The Age of Complacency


A certain vision of history has become conventional wisdom. Until the nineteenth century, human beings lived in what we call “traditional societies.” In these societies, they were always told what to do. They were born into a preexisting social structure that determined their lives: born peasants, they remained peasants; born aristocrats, they remained aristocrats. The family into which they were born determined how much money and power they had, and so the trajectories of their lives were set from the day of their birth.

The story continues: in nineteenth-century Europe, people finally broke free of these constraints. For the first time, we realized that we are all individuals who can think rationally. We can make decisions for ourselves and take control of our lives. As rational creatures, we can create a world of unprecedented opportunity. With these realizations, the story says, the modern world was born.

But if some of us broke away, other cultures were left behind—or so we believe. To many of us, classical China represents the ultimate traditional society in which people were required to follow rigidly defined social roles in order to live within a stratified, ordered world.

Thus, it must be a world that has nothing to teach us.

Of course, at times this reading of traditional societies in general and China in particular has been given a romanticized spin: We now are alienated from each other, but people in the traditional world saw themselves as living in harmony with the cosmos. We have broken from the natural world and seek to control and dominate it, but people in the traditional world tried to live in accordance with the patterns of nature.

This sentimental view of a traditional world, too, has nothing to teach us. It simply turns these so-called traditional societies into something akin to nostalgia pieces. We can go to a museum and see an Egyptian mummy and think, How interesting. An ancient Chinese artifact? How quaint. Intriguing to look at, but we wouldn’t want to go back to that time—to the world they represent. We wouldn’t want to live there or take any lessons from these traditional worlds, because they weren’t modern. We are the ones who finally figured out things, not them.

But as you are about to learn, many of our stereotypes about these “traditional” societies are wrong.
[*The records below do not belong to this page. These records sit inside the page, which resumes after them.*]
Organism: Homo sapiens
Source: CM4AI KOLF21J CRISPRi Gene Perturbation Atlas, Harmonizome

Up-regulated genes (265):
MYOM3, C3orf80, MARK2, TAF9B, BDKRB1, OR52P1, PUF60, SCN10A, CCDC154, LOC124902436, RBM19, TRPC7, EIF1B, ZNF80, MYH4, ATP5PD, KCNT1, TRAPPC12, NBAS, RFPL2, KATNB1, YPEL4, HORMAD2, RNF17, SRD5A2,
GREM1, PLEK2, NKAIN2, ANGPTL6, IFNK, DNAI7, MAOA, HPGD, CXorf65, EPSTI1, MBNL2, CADPS2, HTR3E, FGD2, JAML, PHEX, LURAP1, IFNAR1, FCER1G, HS6ST3, LRRC32, JUN, FNDC9, ZNF285, ABCA9,
RHOJ, CEACAM8, CYP20A1, C9orf152, FGL1, DIRAS2, LRRC51, POU4F2, UBQLNL, TOMM5, LRRC73, PREX2, ZPLD1, SFTPB, NYAP2, ISLR, C11orf42, MROH2B, RPEL1, COL5A3, NPFF, MAPK7, TUBA8, ADGRG1, MGP,
IL16, KLK6, B3GNT8, AICDA, GALNT15, THSD1, DCAF12L2, BDKRB2, APOL6, MICU2, TMPRSS5, TTLL13, TIMM23, NAPSA, LYZL6, LOC114841035, ACTL8, FGF18, SPEGNB, CFAP298, BIRC3, RLN1, ENTHD1, GDPD5, PCOLCE2,
NLRP9, SPATA25, LTK, CTXND2, CCL25, SEMA3A, ADGRE3, DEFB109B, P2RX5, TRIM54, KIAA0586, IL1A, MKNK2, EFHB, TRPV3, MYF6, TPRX1, PRSS22, KCNA7, ZC3H12D, FCN3, RS1, ASAH2, RFX6, TLDC2,
OR2AT4, FAM161B, MYL10, CYP4Z1, DMBX1, SLC34A1, GLUD2, OR56A3, RAD23B, ATOH1, H2BK1, UGT2A1, HKDC1, ANXA8, C2CD4A, AMIGO3, SF3A2, DSG3, C11orf96, TAF9, PLA2G7, TDRD9, MT1M, EPN3, NLRP14,
GH1, IFNE, PAPOLB, ZNF316, TMEM229A, NMBR, TSPAN19, PIWIL3, PI16, SMIM38, OR9H1, CATSPERH, CRYGA, SPHK1, SPIRE2, PCMTD1, PRELP, IL40, FAM181B, TIGD3, CNNM1, COIL, TMEM42, CXCL2, OR2D2,
KASH5, PRF1, MRGBP, PCDHGB4, NR1H4, MTMR4, LITAF, SYNGR4, SPRR2A, PLPBP, GUCY2F, PLPP4, NCCRP1, FETUB, SOST, NUP85, NOX1, VWC2L, CFAP69, H3-5, VTCN1, ECHS1, NPIPB9, TRIAP1, BHLHE40,
TBC1D30, ANGPTL3, FNDC8, PCDHB7, SCGB3A1, MAPRE1, SOX21, TSPAN7, CASTOR1, INSRR, ANXA13, DDC, TGM5, ADAM2, LYG2, POLR3E, SLIT1, LMOD2, CLXN, ABCC11, RAMP3, TIMD4, COX7B2, HSPB6, ERMP1,
DYDC1, PHOX2A, ZNF527, HES6, GREM2, ATP5MGL, CYP2A6, PNLIPRP3, TRPM2, OR14A2, DUXB, CSRP3, LOC124904542, CRYGB, CDHR4, EDDM3A, CRYGN, LINGO4, SLC6A17, NWD2, CCDC63, SRGN, TMEM121, ZG16B, TRIM9,
CORT, NIPAL4, C4orf50, VAX2, MYO1A, DHH, LYZ, MAEL, LBHD1, PROM2, BAZ1A, BNIP5, CPSF4L, SCNN1B, NT5DC4

Silenced gene: TM6SF1
# enalapril-2397

Organism: Homo sapiens
Source: Harmonizome dataset CMAP Signatures of Differentially Expressed Genes for Small Molecules
Set type: small molecule perturbation
Association: gene-small molecule associations by differential expression of gene following small molecule perturbation
Measurement: gene expression by microarray

Increased expression (98):
SPINT2 OSBPL10 CEP250 PAK4 HES1 MDM2 U2AF2 KLF2 ZFYVE9 SIPA1L3 ST8SIA3 APC LRCH4 LTBP1 HCFC1 ONECUT2 SLC68A1 CTNS KMO H3C2 DAPK3 UPF3A CCL13 SLC10A1 YLPM1
PRKAR2A OMD ASB1 GRTP1 ARL4C TMLHE LIMD1 EEA1 PLCH1 CDC42BPA SLC20A2 CBLIF SFI1 ARID3B GPR153 LOC100287590 ZNF688 PMS2P3 PDLIM3 TSC22D4 ICA1 NAB2 HOXA1 FOXC1 PDK2
TLE1 FNTB CASP10 IGHM CPT1A SRPX F2RL3 LOC100286895 TEP1 IKZF1 PRIM2 CSF1 RUFY3 CD59 MYL4 ZDHHC17 TRAF4 PLK4 ARFGEF2 TNFSF9 NR1I2 PPARD KIF13B DENND5B ZNF500
RAD52 CSE1L SLC35F5 RO60 B9D1 TREM1 MRTFB PODNL1 RUNX1 SNCG KRT31 INE1 EPS8L3 EEF2KMT TMBIM1 TBC1D17 EMSY SLC2A8 BBS9 TPM3 ZNF639 GPATCH4 SUSD4

Decreased expression (99):
- DGCR11 (DiGeorge syndrome critical region gene 11)
- DEPDC5 (DEP domain containing 5, GATOR1 subcomplex subunit)
- FBRS (fibrosin)
- TET3 (tet methylcytosine dioxygenase 3)
- TGM5 (transglutaminase 5)
- FAM163A (family with sequence similarity 163 member A)
- TMEM53 (transmembrane protein 53)
- PGAP4 (post-GPI attachment to proteins GalNAc transferase 4)
- CLCF1 (cardiotrophin like cytokine factor 1)
- HOOK2 (hook microtubule tethering protein 2)
- PRSS12 (serine protease 12)
- EPHB6 (EPH receptor B6)
- ZNF552 (zinc finger protein 552)
- MAP3K3 (mitogen-activated protein kinase kinase kinase 3)
- BAHCC1 (BAH domain and coiled-coil containing 1)
- ZNF222 (zinc finger protein 222)
- GIT1 (GIT ArfGAP 1)
- BCORL1 (BCL6 corepressor like 1)
- BAP1 (BRCA1 associated deubiquitinase 1)
- CCDC85C (coiled-coil domain containing 85C)
- INPP5E (inositol polyphosphate-5-phosphatase E)
- P2RX5 (purinergic receptor P2X 5)
- XAB2 (XPA binding protein 2)
- EMILIN2 (elastin microfibril interfacer 2)
- PEX6 (peroxisomal biogenesis factor 6)
- IL4R (interleukin 4 receptor)
- TMEM209 (transmembrane protein 209)
- NPFFR1 (neuropeptide FF receptor 1)
- DYRK3 (dual specificity tyrosine phosphorylation regulated kinase 3)
- CAPN15 (calpain 15)
- SAMD9 (sterile alpha motif domain containing 9)
- GNL3LP1 (G protein nucleolar 3 like pseudogene 1)
- ADTRP (androgen dependent TFPI regulating protein)
- LTBP2 (latent transforming growth factor beta binding protein 2)
- CBL (Cbl proto-oncogene)
- ITGB7 (integrin subunit beta 7)
- CSNK1G3 (casein kinase 1 gamma 3)
- C11orf68 (chromosome 11 open reading frame 68)
- DOC2A (double C2 domain alpha)
- BAHD1 (bromo adjacent homology domain containing 1)
- MBD5 (methyl-CpG binding domain protein 5)
- ACP6 (acid phosphatase 6, lysophosphatidic)
- SULT1B1 (sulfotransferase family 1B member 1)
- PCYOX1 (prenylcysteine oxidase 1)
- MCMBP (minichromosome maintenance complex binding protein)
- ZNF696 (zinc finger protein 696)
- CDK6 (cyclin dependent kinase 6)
- SUOX (sulfite oxidase)
- RFXAP (regulatory factor X associated protein)
- RPL23AP32 (ribosomal protein L23a pseudogene 32)
- HAMP (hepcidin antimicrobial peptide)
- USP27X (ubiquitin specific peptidase 27 X-linked)
- ZC4H2 (zinc finger C4H2-type containing)
- GCC1 (GRIP and coiled-coil domain containing 1)
- ZBTB10 (zinc finger and BTB domain containing 10)
- ZNF747 (zinc finger protein 747)
- BTBD2 (BTB domain containing 2)
- STUM (stum, mechanosensory transduction mediator homolog)
- PDP1 (pyruvate dehydrogenase phosphatase catalytic subunit 1)
- STEAP3 (STEAP3 metalloreductase)
- CDA (cytidine deaminase)
- NTSR1 (neurotensin receptor 1)
- WFDC2 (WAP four-disulfide core domain 2)
- ALG12 (ALG12 alpha-1,6-mannosyltransferase)
- FANCC (FA complementation group C)
- TRPV1 (transient receptor potential cation channel subfamily V member 1)
- TESK1 (testis associated actin remodelling kinase 1)
- SLC12A2 (solute carrier family 12 member 2)
- TNIP1 (TNFAIP3 interacting protein 1)
- MXD3 (MAX dimerization protein 3)
- LZTR1 (leucine zipper like post translational regulator 1)
- CEP97 (centrosomal protein 97)
- POLH (DNA polymerase eta)
- GRAMD1B (GRAM domain containing 1B)
- JUNB (JunB proto-oncogene, AP-1 transcription factor subunit)
- RNF167 (ring finger protein 167)
- MUL1 (mitochondrial E3 ubiquitin protein ligase 1)
- NLK (nemo like kinase)
- CAPRIN2 (caprin family member 2)
- CHRNA10 (cholinergic receptor nicotinic alpha 10 subunit)
- ERAP2 (endoplasmic reticulum aminopeptidase 2)
- PLCB3 (phospholipase C beta 3)
- BAG4 (BAG cochaperone 4)
- IL18 (interleukin 18)
- SLC44A1 (solute carrier family 44 member 1)
- PPT2 (palmitoyl-protein thioesterase 2)
- APOLD1 (apolipoprotein L domain containing 1)
- POM121 (POM121 transmembrane nucleoporin)
- SKI (SKI proto-oncogene)
- POMZP3 (POM121 and ZP3 fusion)
- ERN2 (endoplasmic reticulum to nucleus signaling 2)
- DSPP (dentin sialophosphoprotein)
- PDZD7 (PDZ domain containing 7)
- RAB33B (RAB33B, member RAS oncogene family)
- NIPAL2 (NIPA like domain containing 2)
- CAMKMT (calmodulin-lysine N-methyltransferase)
- PRKG2 (protein kinase cGMP-dependent 2)
- BTBD7 (BTB domain containing 7)
- ZNF493 (zinc finger protein 493)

And there is much we can learn from the past.

The danger of our vision of history isn’t just that it has led us to dismiss much of human existence as irrelevant, but also that we think today’s predominant ideas are the only ones that encourage people to determine their own lives; therefore, today’s ideas are the only correct ones.

The fact is that there has been a wide range of visions of how humans can lead lives of their own making. Once we recognize that, we can see the “modern” for what it actually is: one narrative out of many, built from a specific time and place. An entire world of thought thus becomes available to us—one that challenges some of our most cherished myths.

Myth: We Live in an Age of Freedom Unlike Any Other


Most of us think of ourselves as essentially free, in ways that our ancestors were not. After we in the West broke from the traditional world in the nineteenth century, we finally had the ability to decide for ourselves how to organize the world. We spent two centuries grappling with various competing ideologies: socialism, fascism, communism, and democratic capitalism. And once all but one of those ideas was largely discredited, we finally arrived at the “end of history.” With the fall of the Berlin Wall in 1989, neoliberalism seemed to have won out as the one correct way of organizing the world—the one that best enables humans to flourish and prosper.

But what do we make, then, of the unhappiness, narcissism, and anxiety surging in the developed world? We are told that hard work will lead to success, yet the gap between rich and poor has widened dramatically, and social mobility is on the decline. Our lives are mediated by all kinds of fascinating and impressive devices, we have achieved unprecedented medical advances, yet we face environmental and humanitarian crises on a frightening scale. Several decades later, our great optimism has disappeared. We no longer feel as confident as we did in the way we have structured our world.

So how much have we figured out? Will historians look back on this era as one of prosperity, equality, freedom, and happiness? Or will they instead define the early twenty-first century as an age of complacency: a time when people were unhappy and unfulfilled; when they witnessed growing crises but failed to respond, feeling there to be no viable alternatives?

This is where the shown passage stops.